Stored items from a collection

# Solute transport > carrier-mediated transport > CDF superfamily > CDF family > zinc cation transporter (Zn-CDF)

Organism: Oryza sativa Kitaake
Source: MapMan bin assignment (PLAZA 5.0)

Genes assigned to this bin (3):
- OsKitaake05g021500
- OsKitaake02g397500
- OsKitaake08g155700

Identifier: 24.2.9.2.3
Parent terms: is a Solute transport > carrier-mediated transport > CDF superfamily > CDF family
# Nutrient uptake > nitrogen assimilation > systemic nitrogen signalling > CEP-receptor kinase (CEPR)

Organism: Davidia involucrata
Source: MapMan bin assignment (PLAZA 5.0)

Genes assigned to this bin (4):
Dinv44905, Dinv41781, Dinv19852, Dinv22030

Identifier: 25.1.1.2
Parent terms: is a Nutrient uptake > nitrogen assimilation > systemic nitrogen signalling
# Ascorbate and aldarate metabolism - Rhizobium rhizogenes K84
KEGG pathway ara00053
Organism: Rhizobium rhizogenes K84 (Prokaryotes > Bacteria > Alphaproteobacteria > Rhizobium)
Class: Metabolism > Carbohydrate metabolism

[UDP-GlcA/GalA biosynthesis, UDP-Glc => UDP-GlcA => UDP-GalA (module M00999, complete in this genome)]
1) UDP-glucose => UDP-glucuronate. UDP-glucose + H2O + 2 NAD+ <=> UDP-glucuronate + 2 NADH + 2 H+ (R00286, EC 1.1.1.22). Catalysed by UDPglucose 6-dehydrogenase: rkpK (Arad_3519), rkpK (Arad_7616).
2) UDP-glucuronate <=> UDP-D-galacturonate (R01385, EC 5.1.3.6). Catalysed by UDP-glucuronate 4-epimerase: lpsL (Arad_3521).

[Further reactions]
  L-Gulonate <=> L-Gulono-1,4-lactone. L-Gulono-1,4-lactone + H2O <=> L-Gulonate (R02933, EC 3.1.1.17). Catalysed by gluconolactonase: Arad_0839, Arad_12347, Arad_8419, Arad_9676.
  L-Galactose => L-Galactono-1,4-lactone. L-Galactose + NAD+ <=> L-Galactono-1,4-lactone + NADH + H+ (R07675, EC 1.1.1.122). Catalysed by D-threo-aldose 1-dehydrogenase: Arad_9552, Arad_9839.
  D-Glucuronolactone <=> D-Glucarate. D-Glucuronolactone + NAD+ + 2 H2O <=> D-Glucarate + NADH + H+ (R02957, EC 1.2.1.3). Catalysed by aldehyde dehydrogenase (NAD+): Arad_12216, Arad_4484, Arad_8238, Arad_9168.
  5-Dehydro-4-deoxy-D-glucarate <=> 2,5-Dioxopentanoate. 5-Dehydro-4-deoxy-D-glucarate <=> 2,5-Dioxopentanoate + H2O + CO2 (R02279, EC 4.2.1.41). Catalysed by 5-dehydro-4-deoxyglucarate dehydratase: Arad_9704.
  2,5-Dioxopentanoate <=> 2-Oxoglutarate. 2,5-Dioxopentanoate + NADP+ + H2O <=> 2-Oxoglutarate + NADPH + H+ (R00264, EC 1.2.1.26, 1.2.1.3). Catalysed by aldehyde dehydrogenase (NAD+): Arad_12216, Arad_4484, Arad_8238, Arad_9168; 2,5-dioxopentanoate dehydrogenase: Arad_4081.
  D-Galacturonate => D-Galactaro-1,5-lactone. D-Galacturonate + NAD+ <=> D-Galactaro-1,5-lactone + NADH + H+ (R10841, EC 1.1.1.203). Catalysed by uronate dehydrogenase: Arad_9474.
  L-Arabinonate <=> 2-Dehydro-3-deoxy-L-arabinonate. L-Arabinonate <=> 2-Dehydro-3-deoxy-L-arabinonate + H2O (R02522, EC 4.2.1.25). Catalysed by L-arabonate dehydrase: ilvD (Arad_3351).
  3-Dehydro-L-gulonate => 3-Dehydro-L-gulonate 6-phosphate. 3-Dehydro-L-gulonate + ATP <=> 3-Dehydro-L-gulonate 6-phosphate + ADP (R07127, EC 2.7.1.53). Catalysed by L-xylulokinase: lyxX (Arad_7469), lyxX (Arad_8607).

[Modules complete in this genome]
  UDP-GlcA/GalA biosynthesis, UDP-Glc => UDP-GlcA => UDP-GalA (M00999)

§ **Work instruction**: All lines of the data above must be repeated exactly.

§ **Exercise answer**:
# Solute transport > carrier-mediated transport > CDF superfamily > CDF family > zinc cation transporter (Zn-CDF)

Organism: Oryza sativa Kitaake
Source: MapMan bin assignment (PLAZA 5.0)

Genes assigned to this bin (3):
- OsKitaake05g021500
- OsKitaake02g397500
- OsKitaake08g155700

Identifier: 24.2.9.2.3
Parent terms: is a Solute transport > carrier-mediated transport > CDF superfamily > CDF family
# Nutrient uptake > nitrogen assimilation > systemic nitrogen signalling > CEP-receptor kinase (CEPR)

Organism: Davidia involucrata
Source: MapMan bin assignment (PLAZA 5.0)

Genes assigned to this bin (4):
Dinv44905, Dinv41781, Dinv19852, Dinv22030

Identifier: 25.1.1.2
Parent terms: is a Nutrient uptake > nitrogen assimilation > systemic nitrogen signalling
# Ascorbate and aldarate metabolism - Rhizobium rhizogenes K84
KEGG pathway ara00053
Organism: Rhizobium rhizogenes K84 (Prokaryotes > Bacteria > Alphaproteobacteria > Rhizobium)
Class: Metabolism > Carbohydrate metabolism

[UDP-GlcA/GalA biosynthesis, UDP-Glc => UDP-GlcA => UDP-GalA (module M00999, complete in this genome)]
1) UDP-glucose => UDP-glucuronate. UDP-glucose + H2O + 2 NAD+ <=> UDP-glucuronate + 2 NADH + 2 H+ (R00286, EC 1.1.1.22). Catalysed by UDPglucose 6-dehydrogenase: rkpK (Arad_3519), rkpK (Arad_7616).
2) UDP-glucuronate <=> UDP-D-galacturonate (R01385, EC 5.1.3.6). Catalysed by UDP-glucuronate 4-epimerase: lpsL (Arad_3521).

[Further reactions]
  L-Gulonate <=> L-Gulono-1,4-lactone. L-Gulono-1,4-lactone + H2O <=> L-Gulonate (R02933, EC 3.1.1.17). Catalysed by gluconolactonase: Arad_0839, Arad_12347, Arad_8419, Arad_9676.
  L-Galactose => L-Galactono-1,4-lactone. L-Galactose + NAD+ <=> L-Galactono-1,4-lactone + NADH + H+ (R07675, EC 1.1.1.122). Catalysed by D-threo-aldose 1-dehydrogenase: Arad_9552, Arad_9839.
  D-Glucuronolactone <=> D-Glucarate. D-Glucuronolactone + NAD+ + 2 H2O <=> D-Glucarate + NADH + H+ (R02957, EC 1.2.1.3). Catalysed by aldehyde dehydrogenase (NAD+): Arad_12216, Arad_4484, Arad_8238, Arad_9168.
  5-Dehydro-4-deoxy-D-glucarate <=> 2,5-Dioxopentanoate. 5-Dehydro-4-deoxy-D-glucarate <=> 2,5-Dioxopentanoate + H2O + CO2 (R02279, EC 4.2.1.41). Catalysed by 5-dehydro-4-deoxyglucarate dehydratase: Arad_9704.
  2,5-Dioxopentanoate <=> 2-Oxoglutarate. 2,5-Dioxopentanoate + NADP+ + H2O <=> 2-Oxoglutarate + NADPH + H+ (R00264, EC 1.2.1.26, 1.2.1.3). Catalysed by aldehyde dehydrogenase (NAD+): Arad_12216, Arad_4484, Arad_8238, Arad_9168; 2,5-dioxopentanoate dehydrogenase: Arad_4081.
  D-Galacturonate => D-Galactaro-1,5-lactone. D-Galacturonate + NAD+ <=> D-Galactaro-1,5-lactone + NADH + H+ (R10841, EC 1.1.1.203). Catalysed by uronate dehydrogenase: Arad_9474.
  L-Arabinonate <=> 2-Dehydro-3-deoxy-L-arabinonate. L-Arabinonate <=> 2-Dehydro-3-deoxy-L-arabinonate + H2O (R02522, EC 4.2.1.25). Catalysed by L-arabonate dehydrase: ilvD (Arad_3351).
  3-Dehydro-L-gulonate => 3-Dehydro-L-gulonate 6-phosphate. 3-Dehydro-L-gulonate + ATP <=> 3-Dehydro-L-gulonate 6-phosphate + ADP (R07127, EC 2.7.1.53). Catalysed by L-xylulokinase: lyxX (Arad_7469), lyxX (Arad_8607).

[Modules complete in this genome]
  UDP-GlcA/GalA biosynthesis, UDP-Glc => UDP-GlcA => UDP-GalA (M00999)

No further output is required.